Prostate cancer screening has fallen into the purgatory of equipoise and controversy, and colonoscopy's relative benefits are still being tested in randomized trials.

Lung cancer screening, even at the reduced efficacy seen at the VA and with its own overdiagnosis rate ≥18%, looks like a resounding success by comparison.

Rather than the VA screening program’s efficacy, authors instead bristled against the huge administrative burden required to create and scale up a population based screening program. Extrapolating from the effort expended on their 2,100 patients, they noted glumly:

It is estimated that nearly 900 000 of a population of 6.7 million VHA patients met the criteria for LCS. Implementation of LCS in the VHA will likely lead to large numbers of patients eligible for LCS and will require substantial clinical effort for both patients and staff.”

On the other hand, applying the updated Fleischner guidelines for pulmonary nodules would have slashed the VA’s false-positive to 20%, and the NLST's to 12%, authors note. This would go far to reducing the burden of repeat CT scanning. The effort required, although substantial, is primarily administrative, requiring coordinators, registry clerks, IT/EMR customization, etc.

Lung Cancer Screening: Is Outreach an Obligation?
The VA study tends to confirm what was predicted by most observers: deployed in the real world, the benefits of lung cancer screening would be lower than seen in the NLST, and its costs burdensome to already-stretched health systems.
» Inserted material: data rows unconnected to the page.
## Shikimate pathway, phosphoenolpyruvate + erythrose-4P => chorismate (module M00022, complete in this genome)
Step 1: Phosphoenolpyruvate + D-Erythrose 4-phosphate => 2-Dehydro-3-deoxy-D-arabino-heptonate 7-phosphate. Phosphoenolpyruvate + D-Erythrose 4-phosphate + H2O <=> 2-Dehydro-3-deoxy-D-arabino-heptonate 7-phosphate + Orthophosphate (R01826, EC 2.5.1.54). Catalysed by 3-deoxy-7-phosphoheptulonate synthase: aroG (UPTC16701_0958).
Step 2: 2-Dehydro-3-deoxy-D-arabino-heptonate 7-phosphate => 3-Dehydroquinate. 2-Dehydro-3-deoxy-D-arabino-heptonate 7-phosphate <=> 3-Dehydroquinate + Orthophosphate (R03083, EC 4.2.3.4). Catalysed by 3-dehydroquinate synthase: aroB (UPTC16701_0710).
Step 3: 3-Dehydroquinate => 3-Dehydroshikimate. 3-Dehydroquinate <=> 3-Dehydroshikimate + H2O (R03084, EC 4.2.1.10). Catalysed by 3-dehydroquinate dehydratase II: aroD (UPTC16701_0237).
Step 4: 3-Dehydroshikimate => Shikimate. Shikimate + NADP+ <=> 3-Dehydroshikimate + NADPH + H+ (R02413, EC 1.1.1.25). Catalysed by shikimate dehydrogenase: aroE (UPTC16701_0490).
Step 5: Shikimate => Shikimate 3-phosphate. ATP + Shikimate <=> ADP + Shikimate 3-phosphate (R02412, EC 2.7.1.71). Catalysed by shikimate kinase: aroK (UPTC16701_0532).
Step 6: Shikimate 3-phosphate => 5-O-(1-Carboxyvinyl)-3-phosphoshikimate. Phosphoenolpyruvate + Shikimate 3-phosphate <=> Orthophosphate + 5-O-(1-Carboxyvinyl)-3-phosphoshikimate (R03460, EC 2.5.1.19). Catalysed by 3-phosphoshikimate 1-carboxyvinyltransferase: aroA (UPTC16701_1171).
Step 7: 5-O-(1-Carboxyvinyl)-3-phosphoshikimate => Chorismate. 5-O-(1-Carboxyvinyl)-3-phosphoshikimate <=> Chorismate + Orthophosphate (R01714, EC 4.2.3.5). Catalysed by chorismate synthase: aroC (UPTC16701_1460).

## Glycolysis, core module involving three-carbon compounds (module M00002, complete in this genome)
Step 1: Glycerone phosphate <=> D-Glyceraldehyde 3-phosphate. D-Glyceraldehyde 3-phosphate <=> Glycerone phosphate (R01015, EC 5.3.1.1). Catalysed by triosephosphate isomerase (TIM): tpiA (UPTC16701_0411).
Step 2: D-Glyceraldehyde 3-phosphate <=> 3-Phospho-D-glyceroyl phosphate. D-Glyceraldehyde 3-phosphate + Orthophosphate + NAD+ <=> 3-Phospho-D-glyceroyl phosphate + NADH + H+ (R01061, EC 1.2.1.12). Catalysed by glyceraldehyde 3-phosphate dehydrogenase (phosphorylating): gapA (UPTC16701_0413).
Step 3: 3-Phospho-D-glyceroyl phosphate <=> 3-Phospho-D-glycerate. ATP + 3-Phospho-D-glycerate <=> ADP + 3-Phospho-D-glyceroyl phosphate (R01512, EC 2.7.2.3). Catalysed by phosphoglycerate kinase: pgk (UPTC16701_0412).
Step 4: 3-Phospho-D-glycerate <=> 2-Phospho-D-glycerate. 2-Phospho-D-glycerate <=> 3-Phospho-D-glycerate (R01518, EC 5.4.2.12). Catalysed by 2,3-bisphosphoglycerate-independent phosphoglycerate mutase: pgm (UPTC16701_0275).
Step 5: 2-Phospho-D-glycerate <=> Phosphoenolpyruvate. 2-Phospho-D-glycerate <=> Phosphoenolpyruvate + H2O (R00658, EC 4.2.1.11). Catalysed by enolase 1/2/3: eno (UPTC16701_0160).
Step 6: Phosphoenolpyruvate => Pyruvate. ATP + Pyruvate <=> ADP + Phosphoenolpyruvate (R00200, EC 2.7.1.40). Catalysed by pyruvate kinase: pykF (UPTC16701_0477).

## Threonine biosynthesis, aspartate => homoserine => threonine (module M00018, complete in this genome)
Step 1: L-Aspartate => 4-Phospho-L-aspartate. ATP + L-Aspartate <=> ADP + 4-Phospho-L-aspartate (R00480, EC 2.7.2.4). Catalysed by aspartate kinase: lysC (UPTC16701_0675).
Step 2: 4-Phospho-L-aspartate => L-Aspartate 4-semialdehyde. L-Aspartate 4-semialdehyde + Orthophosphate + NADP+ <=> 4-Phospho-L-aspartate + NADPH + H+ (R02291, EC 1.2.1.11). Catalysed by aspartate-semialdehyde dehydrogenase: asd (UPTC16701_0524).
Step 3: L-Aspartate 4-semialdehyde => L-Homoserine. L-Homoserine + NAD+ <=> L-Aspartate 4-semialdehyde + NADH + H+ (R01773, EC 1.1.1.3). Catalysed by homoserine dehydrogenase: hom (UPTC16701_1385). Alternatively: L-Homoserine + NADP+ <=> L-Aspartate 4-semialdehyde + NADPH + H+ (R01775, EC 1.1.1.3). Catalysed by homoserine dehydrogenase: hom.
Step 4: L-Homoserine => O-Phospho-L-homoserine. ATP + L-Homoserine <=> ADP + O-Phospho-L-homoserine (R01771, EC 2.7.1.39). Catalysed by homoserine kinase: thrB (UPTC16701_0226).
Step 5: O-Phospho-L-homoserine => L-Threonine. O-Phospho-L-homoserine + H2O <=> L-Threonine + Orthophosphate (R01466, EC 4.2.3.1). Catalysed by threonine synthase: thrC (UPTC16701_0867).

## Pentose phosphate pathway, non-oxidative phase, fructose-6P => ribose-5P (module M00007, complete in this genome)
Step 1: D-Fructose 6-phosphate + D-Glyceraldehyde 3-phosphate <=> D-Erythrose 4-phosphate + D-Xylulose 5-phosphate (R01067, EC 2.2.1.1). Catalysed by transketolase: tkt (UPTC16701_0123).
Step 2: D-Erythrose 4-phosphate + D-Fructose 6-phosphate <=> Sedoheptulose 7-phosphate + D-Glyceraldehyde 3-phosphate. Sedoheptulose 7-phosphate + D-Glyceraldehyde 3-phosphate <=> D-Erythrose 4-phosphate + D-Fructose 6-phosphate (R08575, EC 2.2.1.2). Catalysed by transaldolase: tal (UPTC16701_1333).
Step 3: Sedoheptulose 7-phosphate + D-Glyceraldehyde 3-phosphate <=> D-Ribose 5-phosphate + D-Xylulose 5-phosphate (R01641, EC 2.2.1.1). Catalysed by transketolase: tkt.
Step 4: D-Xylulose 5-phosphate <=> D-Ribulose 5-phosphate. D-Ribulose 5-phosphate <=> D-Xylulose 5-phosphate (R01529, EC 5.1.3.1). Catalysed by ribulose-phosphate 3-epimerase: rpe (UPTC16701_0997).
Step 5: D-Ribulose 5-phosphate <=> D-Ribose 5-phosphate. D-Ribose 5-phosphate <=> D-Ribulose 5-phosphate (R01056, EC 5.3.1.6). Catalysed by ribose 5-phosphate isomerase B: rpiB (UPTC16701_0693).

Given the cost and effort required by lung cancer screening relative to its benefits, many health systems may drag their bureaucratic feet at expending resources to build a robust screening program. Lung cancer screening must be offered, but some health systems and physicians will ‘go slow’ in creating and scaling their programs.

There are already more precise lung cancer risk calculators that can better identify the highest-risk patients than the NLST criteria. Wider use would reduce the false positives that will be generated by any lung cancer screening program referencing NLST. Such an approach would be helped if the USPSTF's modified its recommendation for lung cancer screening to endorse the use of other risk screening tools (for outreach, not eligibility).

The burden on primary physicians, the main initiators of screening, could be substantially reduced as well. A nurse can ask patients over 55, Have you smoked in the last 15 years? If so, give them a brochure that describes lung cancer screening and provides the phone number to call to arrange the shared decision making visit. That visit could be done in a group setting by an associate provider, paid by an insurance company to counsel patients from multiple practices in a community. Computer-literate patients can visit shouldiscreen.com to better quantify their own risk and guide their decision.

Ultimately, one's conclusions about lung cancer screening depends on one's values and opinions about screening generally. If you’re in medicine as a business, all those follow-up scans, the false positives and incidentalomas, and the frightened patients they belong to, apparently represent a fantastic revenue stream, especially if you do the right marketing -- oops, I meant “outreach.” A profit motive can save lives -- that's in the U.S. health system's DNA.

But for closed health systems like the VA, it makes more sense to make the limited benefits of lung cancer screening available to PCPs and patients who request it, without erecting edifices of administrative waste.